A minha poesia, é a minha incompreensão das coisas.

folhasdeluar

A minha poesia, é a minha incompreensão das coisas.

Horizonte

Que fizemos ao nosso olhar?

Que tempo se acumulou em camadas invisíveis?

Que fizemos aos nossos dias?

Que dias rejeitámos como uma erosão opaca de insensatos?

Onde estão as emoções...as memórias

E a existência imperfeita dos sentidos?

Onde está a forma nua da esperança cega?

Onde escondemos a vida que é maior que nós?
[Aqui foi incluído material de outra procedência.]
Organism: Homo sapiens
Source: Enrichr library GWAS Catalog 2025
Set type: genes mapped to variants associated with a trait
Resource: https://www.ebi.ac.uk/gwas

Genes (9):
- CADPS2 (calcium dependent secretion activator 2)
- FOXP2 (forkhead box P2)
- HTT (huntingtin)
- IL12B (interleukin 12B)
- MCOLN2 (mucolipin TRP cation channel 2)
- MCOLN3 (mucolipin TRP cation channel 3)
- P2RY1 (purinergic receptor P2Y1)
- RAP2B (RAP2B, member of RAS oncogene family)
- UBLCP1 (ubiquitin like domain containing CTD phosphatase 1)

Gene list: SERUM SULFATE LEVEL
Structure: vibrissa mesenchyme
Species: Mus musculus
Database: Alliance of Genome Resources curated wild-type expression
Identifier: EMAPA:17531
Parent terms: is a integumental system mesenchyme; part of vibrissa
Aspect: anatomical structure

Genes expressed here (15):
- Sdc2 (syndecan 2): (TS20, immunohistochemistry) PMID:8187643
- Id2 (inhibitor of DNA binding 2): (TS20, RNA in situ) PMID:8922523
- Tshz2 (teashirt zinc finger family member 2): (TS20, RNA in situ) PMID:10704881
- Neurl1a (neuralized E3 ubiquitin protein ligase 1A): (TS20, RNA in situ) PMID:11997106
- S1pr2 (sphingosine-1-phosphate receptor 2): (TS20, RNA in situ) PMID:18924241
- Trps1 (transcriptional repressor GATA binding 1): (TS20, RNA in situ) PMID:14516672
- Ptch1 (patched 1): (TS20, RNA in situ) PMID:11572986; (TS20, RNA in situ) PMID:9152005
- S1pr3 (sphingosine-1-phosphate receptor 3): (TS20, RNA in situ) PMID:18924241
- Id1 (inhibitor of DNA binding 1, HLH protein): (TS20, RNA in situ) PMID:8922523
- Gli1 (GLI-Kruppel family member GLI1): (TS20, RNA in situ) PMID:9152005
- Inhba (inhibin beta-A): (TS20, RNA in situ) PMID:7821227
- Lef1 (lymphoid enhancer binding factor 1): (TS20, RNA in situ) PMID:25545010
- Foxd2 (forkhead box D2): (TS20, RNA in situ) PMID:9510020
- Id3 (inhibitor of DNA binding 3): (TS20, RNA in situ) PMID:8922523
- Dkk1 (dickkopf WNT signaling pathway inhibitor 1): (TS20, RNA in situ) PMID:25545010
GO term: proteasome regulatory particle, lid subcomplex
Species: Drosophila melanogaster
Database: Gene Ontology annotations
Description: The subcomplex of the proteasome regulatory particle that forms the peripheral lid, which is added on top of the base subcomplex.
Identifier: GO:0008541
Parent terms: is a protein-containing complex; part of proteasome regulatory particle
Aspect: cellular component
Evidence codes: IBA biological aspect of ancestor; IEA electronic annotation; ISS sequence or structural similarity

Genes annotated directly (12):
- Rpn8 (Regulatory particle non-ATPase 8): part of, IBA; ISS PMID:10893261
- Rpn12R (Regulatory particle non-ATPase 12-related): part of, IBA
- Rpn13 (Regulatory particle non-ATPase 13): part of, ISS; IBA
- Rpn5 (Regulatory particle non-ATPase 5): part of, IBA; ISS PMID:10893261
- Rpn13R (Regulatory particle non-ATPase 13-related): part of, ISS; IBA
- Rpn11 (Regulatory particle non-ATPase 11): part of, IBA; ISS PMID:10893261
- Rpn6 (Regulatory particle non-ATPase 6): part of, IBA; ISS PMID:10893261
- Rpn9 (Regulatory particle non-ATPase 9): part of, IBA; ISS PMID:10893261
- Sem1 (Suppressor of exocyst mutations 1): part of, IEA
- Rpn7 (Regulatory particle non-ATPase 7): part of, IBA; ISS PMID:10893261
- Rpn3 (Regulatory particle non-ATPase 3): part of, IBA; ISS PMID:10893261
- Rpn12 (Regulatory particle non-ATPase 12): part of, IBA; ISS PMID:10893261
Autosomal dominant intermediate Charcot-Marie-Tooth disease type F
Homo sapiens, Orphanet rare diseases and associated genes

A rare hereditary motor and sensory neuropathy disorder characterized by the typical CMT phenotype (slowly progressive distal muscle atrophy and weakness in upper and lower limbs, distal sensory loss in extremities, reduced or absent deep tendon reflexes and foot deformities) with nerve biopsy demonstrating demyelinating and axonal changes and nerve conduction velocities varying from the demyelinating to axonal range.

Identifier: ORPHA:352670
Parent terms: is a Autosomal dominant intermediate Charcot-Marie-Tooth disease

Associated genes (1):
- GNB4 (G protein subunit beta 4): disease-causing germline mutation(s), PMID:23434117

Belisca-me...apanha as minhas migalhas

Contempla a nossa existência

Como se fosse uma coisa inútil

Ou como uma pele de cobra

Que é preciso mudar

Porque é preciso crescer...

Cegos...somos cegos

Quando queremos dizer palavras maiores que nós

Porque antes das palavras

Estão as incertezas e as imperfeições

E porque as palavras nunca estão acabadas

São por natureza... incompletas

E todos os dedos são precisos

E todos os trabalhos são instantes

E todos os prantos são feitos de lágrimas injustificadas

Espreitamos com o olhar escondido nas sombras

Como se fôssemos inúteis

Ou como se fôssemos ínfimos instintos

Concebidos em mágoas puras

Fecho os olhos e...

Eis que aí está o teu rosto

Concluído mas...inacabado...

Porque na minha contemplação cega

Perdi o horizonte que agora procuro

Mas que os meus olhos recusam ver...

 

Fronteira

Eis o teu dentro e o teu fora

Como se fosse uma fronteira sem acaso

Como se fosse um horizonte de água

Numa tarde de maio

Ou o mundo inteiro dentro da liquidez da eternidade...

 

Onde está a tua respiração preciosa

Que contém todo o pólen das flores?

Onde está a vaga iluminada

Que rasga as trevas de um ar líquido?

Onde está aquele existir de ti

Que atravessa o fim de tudo

E caminha sem recusar a vida?

 

Serias tu capaz de encher o firmamento

Com roseiras floridas?

Serias tu capaz de permitir

Que uma misteriosa seara de trigo te tocasse no rosto

E te levasse pela mão

Até acender em ti a sombra que te cobre a pele?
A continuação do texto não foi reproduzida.